### [EXERCISE]
Below are entries; write every one of them out again exactly.

[[ MATERIAL FOR THIS TASK, beginning ]]

beta-D-Glucose 6-phosphate <=> D-Glucono-1,5-lactone 6-phosphate. beta-D-Glucose 6-phosphate + NADP+ <=> D-Glucono-1,5-lactone 6-phosphate + NADPH + H+ (R02736, EC 1.1.1.363, 1.1.1.49). Catalysed by glucose-6-phosphate 1-dehydrogenase: zwf (KSS91_13610), zwf (KSS91_22765).
D-Glucono-1,5-lactone 6-phosphate <=> 6-Phospho-D-gluconate. D-Glucono-1,5-lactone 6-phosphate + H2O <=> 6-Phospho-D-gluconate (R02035, EC 3.1.1.31). Catalysed by 6-phosphogluconolactonase: pgl (KSS91_22760); 6-phosphogluconolactonase: KSS91_15980.
6-Phospho-D-gluconate <=> D-Ribulose 5-phosphate. 6-Phospho-D-gluconate + NADP+ <=> D-Ribulose 5-phosphate + CO2 + NADPH + H+ (R01528, EC 1.1.1.44). Catalysed by 6-phosphogluconate dehydrogenase: gnd (KSS91_13605).
6-Phospho-D-gluconate <=> D-Ribulose 5-phosphate. 6-Phospho-D-gluconate + NAD+ <=> D-Ribulose 5-phosphate + CO2 + NADH + H+ (R10221, EC 1.1.1.343). Catalysed by 6-phosphogluconate dehydrogenase: gnd.
beta-D-Glucose 6-phosphate <=> D-Glucono-1,5-lactone 6-phosphate. beta-D-Glucose 6-phosphate + NAD+ <=> D-Glucono-1,5-lactone 6-phosphate + NADH + H+ (R10907, EC 1.1.1.363). Catalysed by glucose-6-phosphate 1-dehydrogenase: zwf.
alpha-D-Glucose 6-phosphate <=> beta-D-Fructose 6-phosphate (R02740, EC 5.3.1.9). Catalysed by glucose-6-phosphate isomerase: pgi.
alpha-D-Glucose 6-phosphate <=> D-Fructose 6-phosphate (R13199, EC 5.3.1.9). Catalysed by glucose-6-phosphate isomerase: pgi.
D-Glucose 1-phosphate <=> D-Glucose 6-phosphate (R08639, EC 5.4.2.2). Catalysed by phosphoglucomutase: pgm; phosphomannomutase / phosphoglucomutase: KSS91_00120.
D-Glucose 6-phosphate <=> D-Glucose. ATP + D-Glucose <=> ADP + D-Glucose 6-phosphate (R00299, EC 2.7.1.2). Catalysed by glucokinase: KSS91_22820.
D-Gluconic acid <=> 6-Phospho-D-gluconate. ATP + D-Gluconic acid <=> ADP + 6-Phospho-D-gluconate (R01737, EC 2.7.1.12). Catalysed by gluconokinase: KSS91_22650.
D-Glucose <=> D-Glucono-1,5-lactone. D-Glucose + Ubiquinone <=> D-Glucono-1,5-lactone + Ubiquinol (R06620, EC 1.1.5.2). Catalysed by quinoprotein glucose dehydrogenase: KSS91_05790.
D-Glucose 6-phosphate <=> D-Fructose 6-phosphate (R00771, EC 5.3.1.9). Catalysed by glucose-6-phosphate isomerase: pgi.
1D-myo-Inositol 3-phosphate <=> myo-Inositol. 1D-myo-Inositol 3-phosphate + H2O <=> myo-Inositol + Orthophosphate (R01187, EC 3.1.3.25). Catalysed by myo-inositol-1(or 4)-monophosphatase: KSS91_05470.
Starch <=> D-Glucose 1-phosphate. Starch + Orthophosphate <=> Amylose + D-Glucose 1-phosphate (R02111, EC 2.4.1.1). Catalysed by glycogen phosphorylase: KSS91_02250; 4-alpha-glucanotransferase: malQ (KSS91_15635).
Starch <=> Maltose + Dextrin. Starch <=> Dextrin + Maltose (R02112, EC 3.2.1.1). Catalysed by maltose alpha-D-glucosyltransferase / alpha-amylase: treS (KSS91_15680).
Maltodextrin <=> Maltose. Maltodextrin + H2O <=> Maltose (R11262, EC 3.2.1.1). Catalysed by maltose alpha-D-glucosyltransferase / alpha-amylase: treS.
L-Homoserine <=> O-Succinyl-L-homoserine. Succinyl-CoA + L-Homoserine <=> CoA + O-Succinyl-L-homoserine (R01777, EC 2.3.1.46). Catalysed by homoserine O-acetyltransferase/O-succinyltransferase: KSS91_27155.
O-Succinyl-L-homoserine <=> Succinate + L-Cystathionine. O-Succinyl-L-homoserine + L-Cysteine <=> L-Cystathionine + Succinate (R03260, EC 2.5.1.48). Catalysed by cystathionine gamma-synthase: KSS91_14925.
Succinate <=> Succinyl-CoA. ATP + Succinate + CoA <=> ADP + Orthophosphate + Succinyl-CoA (R00405, EC 6.2.1.5). Catalysed by succinyl-CoA synthetase alpha subunit: sucD (KSS91_20570); succinyl-CoA synthetase beta subunit: sucC (KSS91_20575).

[[ MATERIAL FOR THIS TASK, end ]]

### [OUTPUT]
beta-D-Glucose 6-phosphate <=> D-Glucono-1,5-lactone 6-phosphate. beta-D-Glucose 6-phosphate + NADP+ <=> D-Glucono-1,5-lactone 6-phosphate + NADPH + H+ (R02736, EC 1.1.1.363, 1.1.1.49). Catalysed by glucose-6-phosphate 1-dehydrogenase: zwf (KSS91_13610), zwf (KSS91_22765).
D-Glucono-1,5-lactone 6-phosphate <=> 6-Phospho-D-gluconate. D-Glucono-1,5-lactone 6-phosphate + H2O <=> 6-Phospho-D-gluconate (R02035, EC 3.1.1.31). Catalysed by 6-phosphogluconolactonase: pgl (KSS91_22760); 6-phosphogluconolactonase: KSS91_15980.
6-Phospho-D-gluconate <=> D-Ribulose 5-phosphate. 6-Phospho-D-gluconate + NADP+ <=> D-Ribulose 5-phosphate + CO2 + NADPH + H+ (R01528, EC 1.1.1.44). Catalysed by 6-phosphogluconate dehydrogenase: gnd (KSS91_13605).
6-Phospho-D-gluconate <=> D-Ribulose 5-phosphate. 6-Phospho-D-gluconate + NAD+ <=> D-Ribulose 5-phosphate + CO2 + NADH + H+ (R10221, EC 1.1.1.343). Catalysed by 6-phosphogluconate dehydrogenase: gnd.
beta-D-Glucose 6-phosphate <=> D-Glucono-1,5-lactone 6-phosphate. beta-D-Glucose 6-phosphate + NAD+ <=> D-Glucono-1,5-lactone 6-phosphate + NADH + H+ (R10907, EC 1.1.1.363). Catalysed by glucose-6-phosphate 1-dehydrogenase: zwf.
alpha-D-Glucose 6-phosphate <=> beta-D-Fructose 6-phosphate (R02740, EC 5.3.1.9). Catalysed by glucose-6-phosphate isomerase: pgi.
alpha-D-Glucose 6-phosphate <=> D-Fructose 6-phosphate (R13199, EC 5.3.1.9). Catalysed by glucose-6-phosphate isomerase: pgi.
D-Glucose 1-phosphate <=> D-Glucose 6-phosphate (R08639, EC 5.4.2.2). Catalysed by phosphoglucomutase: pgm; phosphomannomutase / phosphoglucomutase: KSS91_00120.
D-Glucose 6-phosphate <=> D-Glucose. ATP + D-Glucose <=> ADP + D-Glucose 6-phosphate (R00299, EC 2.7.1.2). Catalysed by glucokinase: KSS91_22820.
D-Gluconic acid <=> 6-Phospho-D-gluconate. ATP + D-Gluconic acid <=> ADP + 6-Phospho-D-gluconate (R01737, EC 2.7.1.12). Catalysed by gluconokinase: KSS91_22650.
D-Glucose <=> D-Glucono-1,5-lactone. D-Glucose + Ubiquinone <=> D-Glucono-1,5-lactone + Ubiquinol (R06620, EC 1.1.5.2). Catalysed by quinoprotein glucose dehydrogenase: KSS91_05790.
D-Glucose 6-phosphate <=> D-Fructose 6-phosphate (R00771, EC 5.3.1.9). Catalysed by glucose-6-phosphate isomerase: pgi.
1D-myo-Inositol 3-phosphate <=> myo-Inositol. 1D-myo-Inositol 3-phosphate + H2O <=> myo-Inositol + Orthophosphate (R01187, EC 3.1.3.25). Catalysed by myo-inositol-1(or 4)-monophosphatase: KSS91_05470.
Starch <=> D-Glucose 1-phosphate. Starch + Orthophosphate <=> Amylose + D-Glucose 1-phosphate (R02111, EC 2.4.1.1). Catalysed by glycogen phosphorylase: KSS91_02250; 4-alpha-glucanotransferase: malQ (KSS91_15635).
Starch <=> Maltose + Dextrin. Starch <=> Dextrin + Maltose (R02112, EC 3.2.1.1). Catalysed by maltose alpha-D-glucosyltransferase / alpha-amylase: treS (KSS91_15680).
Maltodextrin <=> Maltose. Maltodextrin + H2O <=> Maltose (R11262, EC 3.2.1.1). Catalysed by maltose alpha-D-glucosyltransferase / alpha-amylase: treS.
L-Homoserine <=> O-Succinyl-L-homoserine. Succinyl-CoA + L-Homoserine <=> CoA + O-Succinyl-L-homoserine (R01777, EC 2.3.1.46). Catalysed by homoserine O-acetyltransferase/O-succinyltransferase: KSS91_27155.
O-Succinyl-L-homoserine <=> Succinate + L-Cystathionine. O-Succinyl-L-homoserine + L-Cysteine <=> L-Cystathionine + Succinate (R03260, EC 2.5.1.48). Catalysed by cystathionine gamma-synthase: KSS91_14925.
Succinate <=> Succinyl-CoA. ATP + Succinate + CoA <=> ADP + Orthophosphate + Succinyl-CoA (R00405, EC 6.2.1.5). Catalysed by succinyl-CoA synthetase alpha subunit: sucD (KSS91_20570); succinyl-CoA synthetase beta subunit: sucC (KSS91_20575).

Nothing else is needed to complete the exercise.